Pero la actualidad obliga a repensar eso, pues Alberto Ángel Fernández y Jair Bolsonaro​ solo han tenido contrapuntos más que encuentros, con el asunto de Luiz Inácio Da Silva como quid de la cuestión bilateral.

Otra opción es que Fernández viaje a Chile, país al que quiso ir durante la campaña electoral pero un mix entre los tiempos electorales del Frente de Todos más la compleja situación social y las protestas que se viven en el país que gobierna Sebastián Piñera, impidieron que Alberto haya aterrizado, hasta el momento en Santiago de Chile.

El flamante presidente argentino ha tenido, desde su asunción, ofertas de viaje a Francia, Italia y otros países europeos, destino que agrada a Fernández por su afinidad con ese continente, en el que no hay que descuidar España, de tradicional buen vínculo con Buenos Aires.

En tanto, los Estados Unidos asoman como un destino ineludible, por el peso de la mayor potencia que hoy gobierna Donald Trump ​sino también, por el asunto de la renegociación de la deuda argentina, que es uno de los pilares del arranque de la gestión F.
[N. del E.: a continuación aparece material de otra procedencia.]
Organism: Rattus norvegicus
Source: Alliance of Genome Resources disease annotations
Evidence codes: IEA electronic annotation

Associated genes (1):
- Bdp1 (BDP1 general transcription factor IIIB subunit): implicated via orthology, IEA based on BDP1 (Hsa)

Disease: autosomal recessive nonsyndromic deafness 112
An autosomal recessive nonsyndromic deafness characterized by postlingual progressive sensorineural hearing impairment that has material basis in homozygous or compound heterozygous mutation in the BDP1 gene on chromosome 5q13.2.
Identifier: DOID:0111637
Synonyms: autosomal recessive deafness 112; BDP1-RELATED CONDITION; DFNB112; HEARING LOSS, AUTOSOMAL RECESSIVE 112
Parent terms: is a autosomal recessive nonsyndromic deafness
Organism: Homo sapiens
Source: Harmonizome dataset HMDB Metabolites of Enzymes
Set type: metabolite
Association: protein-metabolite associations by manual literature curation
Measurement: association by literature curation

Genes (34):
LIPA APOA4 CD36 PNPLA4 MOGAT2 CPT2 PLB1 LPL PNLIPRP2 APOB DGAT2 LIPE APOA1 APOE LIPG CPT1B MTTP PNLIPRP1 PNPLA3 MOGAT3 CPT1A LIPF CEL CES1 MGLL
MOGAT1 P4HB SLC27A1 CETP DGAT1 LIPC APOC3 APOA5 PNLIP

Gene list: TG(20:0/20:3n6/20:3(5Z,8Z,11Z))
Link: http://www.hmdb.ca/metabolites/HMDB45953
DDX5
Homo sapiens, miEAA, TransmiR Transcription factors precursor

microRNAs (145):
hsa-mir-4639, hsa-mir-4743, hsa-mir-4714, hsa-mir-6125, hsa-mir-4317, hsa-mir-4797, hsa-mir-4708, hsa-mir-4327, hsa-mir-5690, hsa-mir-1200, hsa-mir-586, hsa-mir-5704, hsa-mir-3115, hsa-mir-591, hsa-mir-1471, hsa-mir-126, hsa-mir-4468, hsa-mir-6718, hsa-mir-4463, hsa-mir-3160-1, hsa-mir-3151, hsa-mir-8082, hsa-mir-6084, hsa-mir-3606, hsa-mir-6505,
hsa-mir-4287, hsa-mir-5584, hsa-mir-3155a, hsa-mir-140, hsa-mir-6866, hsa-mir-6082, hsa-mir-4796, hsa-mir-1296, hsa-mir-1299, hsa-mir-4485, hsa-mir-449c, hsa-mir-561, hsa-mir-1302-11, hsa-mir-661, hsa-mir-6805, hsa-mir-579, hsa-mir-4742, hsa-mir-6746, hsa-mir-548p, hsa-mir-5681b, hsa-mir-340, hsa-mir-4431, hsa-mir-3198-2, hsa-mir-1228, hsa-mir-1912,
hsa-mir-6721, hsa-mir-592, hsa-mir-609, hsa-mir-6513, hsa-mir-3941, hsa-mir-3162, hsa-mir-548al, hsa-mir-3121, hsa-mir-1245a, hsa-mir-4803, hsa-mir-4786, hsa-mir-325, hsa-mir-4304, hsa-mir-361, hsa-mir-5088, hsa-mir-3614, hsa-mir-548au, hsa-mir-4438, hsa-mir-548j, hsa-mir-6503, hsa-mir-6742, hsa-mir-3610, hsa-mir-3974, hsa-mir-4694, hsa-mir-6734,
hsa-mir-3648-2, hsa-mir-1294, hsa-mir-182, hsa-mir-1255a, hsa-mir-663a, hsa-mir-4706, hsa-mir-449b, hsa-mir-7706, hsa-mir-216a, hsa-mir-12125, hsa-mir-217, hsa-mir-3650, hsa-mir-16-1, hsa-mir-6812, hsa-mir-548t, hsa-mir-1287, hsa-mir-6893, hsa-mir-4768, hsa-mir-4534, hsa-mir-6729, hsa-mir-4526, hsa-mir-4506, hsa-mir-3165, hsa-mir-148b, hsa-mir-3198-1,
hsa-mir-4326, hsa-mir-9985, hsa-mir-3074, hsa-mir-6749, hsa-mir-10396a, hsa-mir-454, hsa-mir-21, hsa-mir-4688, hsa-mir-4481, hsa-mir-3183, hsa-mir-6837, hsa-mir-4644, hsa-mir-151b, hsa-mir-4330, hsa-mir-1264, hsa-mir-6715b, hsa-mir-4511, hsa-mir-6757, hsa-mir-26a-1, hsa-mir-4697, hsa-mir-4467, hsa-mir-1236, hsa-mir-6811, hsa-mir-6829, hsa-mir-550a-1,
hsa-mir-4759, hsa-mir-3122, hsa-mir-3133, hsa-mir-590, hsa-mir-759, hsa-mir-6715a, hsa-mir-449a, hsa-mir-15a, hsa-mir-4744, hsa-mir-4490, hsa-mir-7973-2, hsa-mir-5591, hsa-mir-629, hsa-mir-1301, hsa-mir-7-1, hsa-mir-554, hsa-mir-6852, hsa-mir-619, hsa-mir-675, hsa-mir-6890
Low expression (294):
ARMH3, MAIP1, PTDSS1, LYPLA2, TMEM50A, TYK2, STAMBP, TFDP3, TRAPPC6A, LAMTOR2, LASP1, NOP14, COX7B, FN3KRP, TACO1, IFNA14, HAUS7, DICER1, APOOL, CHPF2, CS, RBM10, SIPA1, SLC13A2, CDC40,
ASMTL, TMCC2, REPIN1, PGK1, RBMX, TPP1, NDUFB11, C5orf15, METTL9, COX8A, PRAMEF10, EDEM1, RHBDF2, MAX, LOC100129361, SLC30A9, JADE2, EIF3I, GNA15, EXOC7, RAB15, PLAAT4, NDUFA1, SIRT6, NEU1,
PLPBP, MRPS35, H2BC10, WASHC5, SEC22B, RPAP2, MED22, WDR45, FOXB1, ARRB2, POP5, ENSA, TKT, TRIM8, C5orf22, FTL, CACNA1I, FCRL2, FKBP2, PIH1D1, TMEM165, CAMKK2, DGKQ, DDX54, KDM4B,
TMEM43, SNX5, DHRS7, GPR162, HSD17B10, HEXIM1, HPS1, ALX3, LRFN4, GSTO1, SNX1, COPA, VOPP1, SLC25A6, EIF1AX, PCDHB1, EIF4H, TAP2, C8orf33, RNF208, BLVRB, SNX10, OXA1L, RNF111, NDUFB8,
SLC7A6, SH3BGRL3, GTF3A, TNKS2, MOB4, RAB9A, RPL10, PHB2, CTDSP2, WDR82, DNASE1L1, STX10, NDST2, SLC45A2, SLC25A37, COA3, TGFBRAP1, MRPL49, GJC2, GRB2, ANP32E, CCZ1B, AMPD2, HOXB2, TMEM14B,
THAP11, MVB12B, S1PR1, CDK5, ABHD3, SCRN2, POU3F1, ATP5ME, CD2BP2, ETHE1, HLA-DQB2, GALK1, RALBP1, RAP1A, DEGS1, TFE3, GLUD1, GPR31, COMT, EOLA2, RPL36A, CCDC85B, MRPS27, USP22, GCDH,
IMP3, PTGS1, RPS28, ATXN7L3B, KLHL27, SEMA4C, PRDX2, GNPDA1, KDSR, CEMP1, ANAPC13, KYAT3, SH3GL1, ZNF211, NIPSNAP2, TMEM63A, GLRX, BARX1, ARID4A, SPCS3, FOXI1, RFXANK, WAS, C1D, TRMT1,
SPR, GOSR1, SCN8A, PSMB4, BICD1, DDX19A, RBM8A, SLC5A5, PLAC1, SLC25A20, PRPS1, KCTD20, ID2, LST1, CMPK1, ZNF668, GLO1, KRT6B, CBR3, LIPA, MCHR1, HSD17B4, KLK14, NDUFB7, SLC9D1,
CAPZA2, CBR4, TBCA, FAM50A, PAX8, ELP6, NUCKS1, TNFSF12, ANP32A, EOLA1, NEAT1, C12orf43, THOC7, RBMY2FP, PSMA7, UBASH3A, CLASP2, IFNA5, NOD1, TM7SF3, OR6A2, CACNA2D1, FTO, H1-10, MFSD1,
PRR13, CHST12, API5, RGS19, MACROH2A1, CDC42, METTL5, ERCC2, GABRD, SHMT2, DUSP7, GLA, HINFP, BRD3, LYPD3, C1QA, BTN2A3P, SLC35E2B, LRFN3, OPA1, FKTN, SERPINF2, ATP6AP1, SNN, DYNLRB1,
CSTB, FN3K, HHLA1, AGK, PARD3, LRRC47, RS1, TINF2, SDR39U1, PTPN3, NUCB1, TAPBP, APEX1, ZP2, FAM90A1, KCNJ2, DDB2, MPPE1, PGM5, KMT2A, JTB, NUP43, TAP1, SEZ6L, GATD3,
TMEM184B, NIPA2, ZHX2, TMEM41B, GTPBP1, ACAD10, SS18L1, SHFL, NMT2, TREX1, RGS10, FAM120A, IGHD, HSPE1, UQCR11, RAB7A, DNAJC22, TRADD, TXN

Gene list: TestisIntersitial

Hacia ese país irá en breve Martín Guzmán, el ministro de Economía y responsable de la discusión por el aplazamiento de los pagos de la deuda, asunto que discute mano a mano con Alberto y en el que también da su punto de vista Gustavo Béliz​, con reciente experiencia laboral en el BID, Banco Interamericano de Desarrollo, con sede en Washington.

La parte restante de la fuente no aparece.